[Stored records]
%%

A KEGG organism pathway
Organism: Sediminicoccus rosea (Prokaryotes > Bacteria > Alphaproteobacteria > Sediminicoccus)

## Reactions
- L-Asparaginyl-tRNA(Asn) => L-Aspartyl-tRNA(Asn). L-Asparaginyl-tRNA(Asn) + L-Glutamate + Orthophosphate + ADP <=> L-Aspartyl-tRNA(Asn) + L-Glutamine + ATP + H2O (R04212, EC 6.3.5.6). Catalysed by aspartyl-tRNA(Asn)/glutamyl-tRNA(Gln) amidotransferase subunit A: LHU95_02330, LHU95_08790, LHU95_10480, LHU95_11275, gatA (LHU95_17335), LHU95_18090, LHU95_18230, LHU95_19600; aspartyl-tRNA(Asn)/glutamyl-tRNA(Gln) amidotransferase subunit B: gatB (LHU95_17325); aspartyl-tRNA(Asn)/glutamyl-tRNA(Gln) amidotransferase subunit C: gatC (LHU95_17340).
- Glutaminyl-tRNA => L-Glutamyl-tRNA(Gln). Glutaminyl-tRNA + L-Glutamate + Orthophosphate + ADP <=> L-Glutamyl-tRNA(Gln) + L-Glutamine + ATP + H2O (R03905, EC 6.3.5.7). Catalysed by aspartyl-tRNA(Asn)/glutamyl-tRNA(Gln) amidotransferase subunit A: LHU95_02330, LHU95_08790, LHU95_10480, LHU95_11275, gatA, LHU95_18090, LHU95_18230, LHU95_19600; aspartyl-tRNA(Asn)/glutamyl-tRNA(Gln) amidotransferase subunit B: gatB; aspartyl-tRNA(Asn)/glutamyl-tRNA(Gln) amidotransferase subunit C: gatC.
- L-Glutamate => L-Glutamyl-tRNA(Glu). tRNA(Glu) + L-Glutamate + ATP <=> L-Glutamyl-tRNA(Glu) + Diphosphate + AMP (R05578, EC 6.1.1.17). Catalysed by glutamyl-tRNA synthetase: LHU95_03615, gltX (LHU95_08465).

## Other genes on the map
- LHU95_01180: tRNA-Ala [K14218]
- LHU95_04600: tRNA-Ala [K14218]
- LHU95_16775: tRNA-Ala [K14218]
- LHU95_21380: tRNA-Ala [K14218]
- LHU95_08365: tRNA-Arg [K14219]
- LHU95_15045: tRNA-Arg [K14219]
- LHU95_17180: tRNA-Arg [K14219]
- LHU95_21020: tRNA-Arg [K14219]
- LHU95_11115: tRNA-Asn [K14220]
- LHU95_06730: tRNA-Asp [K14221]
- LHU95_11130: tRNA-Cys [K14222]
- LHU95_16270: tRNA-Gln [K14223]
- LHU95_19020: tRNA-Gln [K14223]
- LHU95_00495: tRNA-Glu [K14224]
- LHU95_06375: tRNA-Glu [K14224]
- LHU95_09850: tRNA-Gly [K14225]
- LHU95_17930: tRNA-Gly [K14225]
- LHU95_22865: tRNA-Gly [K14225]
- LHU95_15860: tRNA-His [K14226]
- LHU95_16780: tRNA-Ile [K14227]
- LHU95_21385: tRNA-Ile [K14227]
- LHU95_01800: tRNA-Leu [K14228]
- LHU95_06695: tRNA-Leu [K14228]
- LHU95_08015: tRNA-Leu [K14228]
- LHU95_12140: tRNA-Leu [K14228]
- LHU95_18640: tRNA-Leu [K14228]
- LHU95_14500: tRNA-Lys [K14229]
- LHU95_14530: tRNA-OTHER [K14229]
- LHU95_17055: tRNA-Lys [K14229]
- LHU95_01675: tRNA-Met [K14230]
- LHU95_05285: tRNA-Ile [K14230]
- LHU95_16760: tRNA-Met [K14230]
- LHU95_21365: tRNA-Met [K14230]
- LHU95_08420: tRNA-Phe [K14231]
- LHU95_04915: tRNA-Pro [K14232]
- LHU95_10345: tRNA-Pro [K14232]
- LHU95_15645: tRNA-Pro [K14232]
- LHU95_12375: tRNA-Ser [K14233]
- LHU95_16530: tRNA-Ser [K14233]
- LHU95_16650: tRNA-Ser [K14233]
- LHU95_17305: tRNA-Ser [K14233]
- LHU95_06450: tRNA-Thr [K14234]
- LHU95_08585: tRNA-Thr [K14234]
- LHU95_11040: tRNA-Thr [K14234]
- LHU95_17920: tRNA-Trp [K14235]
- LHU95_17935: tRNA-Tyr [K14236]
- LHU95_01430: tRNA-Val [K14237]
- LHU95_06725: tRNA-Val [K14237]
- LHU95_09970: tRNA-Val [K14237]

This pathway is Aminoacyl-tRNA biosynthesis - Sediminicoccus rosea.
KEGG pathway srf00970
Class: Genetic Information Processing > Translation
Phytohormone action > auxin > conjugation and degradation > indole-3-acetic acid-amido synthetase
Saccharum spontaneum, MapMan bin assignment (PLAZA 5.0)

Identifier: 11.2.3.1
Parent terms: is a Phytohormone action > auxin > conjugation and degradation

Genes assigned to this bin (18):
- Sspon.01G0012730-1A
- Sspon.03G0005770-3D
- Sspon.03G0005770-1A
- Sspon.07G0004680-2C
- Sspon.01G0040550-1B
- Sspon.07G0017180-1A
- Sspon.07G0017180-1P
- Sspon.07G0028360-2C
- Sspon.01G0012730-2C
- Sspon.05G0020230-1A
- Sspon.01G0040550-2C
- Sspon.03G0005770-2C
- Sspon.03G0005230-1A
- Sspon.07G0004680-1A
- Sspon.03G0005230-2C
- Sspon.01G0040550-1P
- Sspon.07G0004680-3D
- Sspon.07G0017180-2P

%%

Work to be completed:
Reproduce the entries above in full by retyping them exactly.

Output:
A KEGG organism pathway
Organism: Sediminicoccus rosea (Prokaryotes > Bacteria > Alphaproteobacteria > Sediminicoccus)

## Reactions
- L-Asparaginyl-tRNA(Asn) => L-Aspartyl-tRNA(Asn). L-Asparaginyl-tRNA(Asn) + L-Glutamate + Orthophosphate + ADP <=> L-Aspartyl-tRNA(Asn) + L-Glutamine + ATP + H2O (R04212, EC 6.3.5.6). Catalysed by aspartyl-tRNA(Asn)/glutamyl-tRNA(Gln) amidotransferase subunit A: LHU95_02330, LHU95_08790, LHU95_10480, LHU95_11275, gatA (LHU95_17335), LHU95_18090, LHU95_18230, LHU95_19600; aspartyl-tRNA(Asn)/glutamyl-tRNA(Gln) amidotransferase subunit B: gatB (LHU95_17325); aspartyl-tRNA(Asn)/glutamyl-tRNA(Gln) amidotransferase subunit C: gatC (LHU95_17340).
- Glutaminyl-tRNA => L-Glutamyl-tRNA(Gln). Glutaminyl-tRNA + L-Glutamate + Orthophosphate + ADP <=> L-Glutamyl-tRNA(Gln) + L-Glutamine + ATP + H2O (R03905, EC 6.3.5.7). Catalysed by aspartyl-tRNA(Asn)/glutamyl-tRNA(Gln) amidotransferase subunit A: LHU95_02330, LHU95_08790, LHU95_10480, LHU95_11275, gatA, LHU95_18090, LHU95_18230, LHU95_19600; aspartyl-tRNA(Asn)/glutamyl-tRNA(Gln) amidotransferase subunit B: gatB; aspartyl-tRNA(Asn)/glutamyl-tRNA(Gln) amidotransferase subunit C: gatC.
- L-Glutamate => L-Glutamyl-tRNA(Glu). tRNA(Glu) + L-Glutamate + ATP <=> L-Glutamyl-tRNA(Glu) + Diphosphate + AMP (R05578, EC 6.1.1.17). Catalysed by glutamyl-tRNA synthetase: LHU95_03615, gltX (LHU95_08465).

## Other genes on the map
- LHU95_01180: tRNA-Ala [K14218]
- LHU95_04600: tRNA-Ala [K14218]
- LHU95_16775: tRNA-Ala [K14218]
- LHU95_21380: tRNA-Ala [K14218]
- LHU95_08365: tRNA-Arg [K14219]
- LHU95_15045: tRNA-Arg [K14219]
- LHU95_17180: tRNA-Arg [K14219]
- LHU95_21020: tRNA-Arg [K14219]
- LHU95_11115: tRNA-Asn [K14220]
- LHU95_06730: tRNA-Asp [K14221]
- LHU95_11130: tRNA-Cys [K14222]
- LHU95_16270: tRNA-Gln [K14223]
- LHU95_19020: tRNA-Gln [K14223]
- LHU95_00495: tRNA-Glu [K14224]
- LHU95_06375: tRNA-Glu [K14224]
- LHU95_09850: tRNA-Gly [K14225]
- LHU95_17930: tRNA-Gly [K14225]
- LHU95_22865: tRNA-Gly [K14225]
- LHU95_15860: tRNA-His [K14226]
- LHU95_16780: tRNA-Ile [K14227]
- LHU95_21385: tRNA-Ile [K14227]
- LHU95_01800: tRNA-Leu [K14228]
- LHU95_06695: tRNA-Leu [K14228]
- LHU95_08015: tRNA-Leu [K14228]
- LHU95_12140: tRNA-Leu [K14228]
- LHU95_18640: tRNA-Leu [K14228]
- LHU95_14500: tRNA-Lys [K14229]
- LHU95_14530: tRNA-OTHER [K14229]
- LHU95_17055: tRNA-Lys [K14229]
- LHU95_01675: tRNA-Met [K14230]
- LHU95_05285: tRNA-Ile [K14230]
- LHU95_16760: tRNA-Met [K14230]
- LHU95_21365: tRNA-Met [K14230]
- LHU95_08420: tRNA-Phe [K14231]
- LHU95_04915: tRNA-Pro [K14232]
- LHU95_10345: tRNA-Pro [K14232]
- LHU95_15645: tRNA-Pro [K14232]
- LHU95_12375: tRNA-Ser [K14233]
- LHU95_16530: tRNA-Ser [K14233]
- LHU95_16650: tRNA-Ser [K14233]
- LHU95_17305: tRNA-Ser [K14233]
- LHU95_06450: tRNA-Thr [K14234]
- LHU95_08585: tRNA-Thr [K14234]
- LHU95_11040: tRNA-Thr [K14234]
- LHU95_17920: tRNA-Trp [K14235]
- LHU95_17935: tRNA-Tyr [K14236]
- LHU95_01430: tRNA-Val [K14237]
- LHU95_06725: tRNA-Val [K14237]
- LHU95_09970: tRNA-Val [K14237]

This pathway is Aminoacyl-tRNA biosynthesis - Sediminicoccus rosea.
KEGG pathway srf00970
Class: Genetic Information Processing > Translation
Phytohormone action > auxin > conjugation and degradation > indole-3-acetic acid-amido synthetase
Saccharum spontaneum, MapMan bin assignment (PLAZA 5.0)

Identifier: 11.2.3.1
Parent terms: is a Phytohormone action > auxin > conjugation and degradation

Genes assigned to this bin (18):
- Sspon.01G0012730-1A
- Sspon.03G0005770-3D
- Sspon.03G0005770-1A
- Sspon.07G0004680-2C
- Sspon.01G0040550-1B
- Sspon.07G0017180-1A
- Sspon.07G0017180-1P
- Sspon.07G0028360-2C
- Sspon.01G0012730-2C
- Sspon.05G0020230-1A
- Sspon.01G0040550-2C
- Sspon.03G0005770-2C
- Sspon.03G0005230-1A
- Sspon.07G0004680-1A
- Sspon.03G0005230-2C
- Sspon.01G0040550-1P
- Sspon.07G0004680-3D
- Sspon.07G0017180-2P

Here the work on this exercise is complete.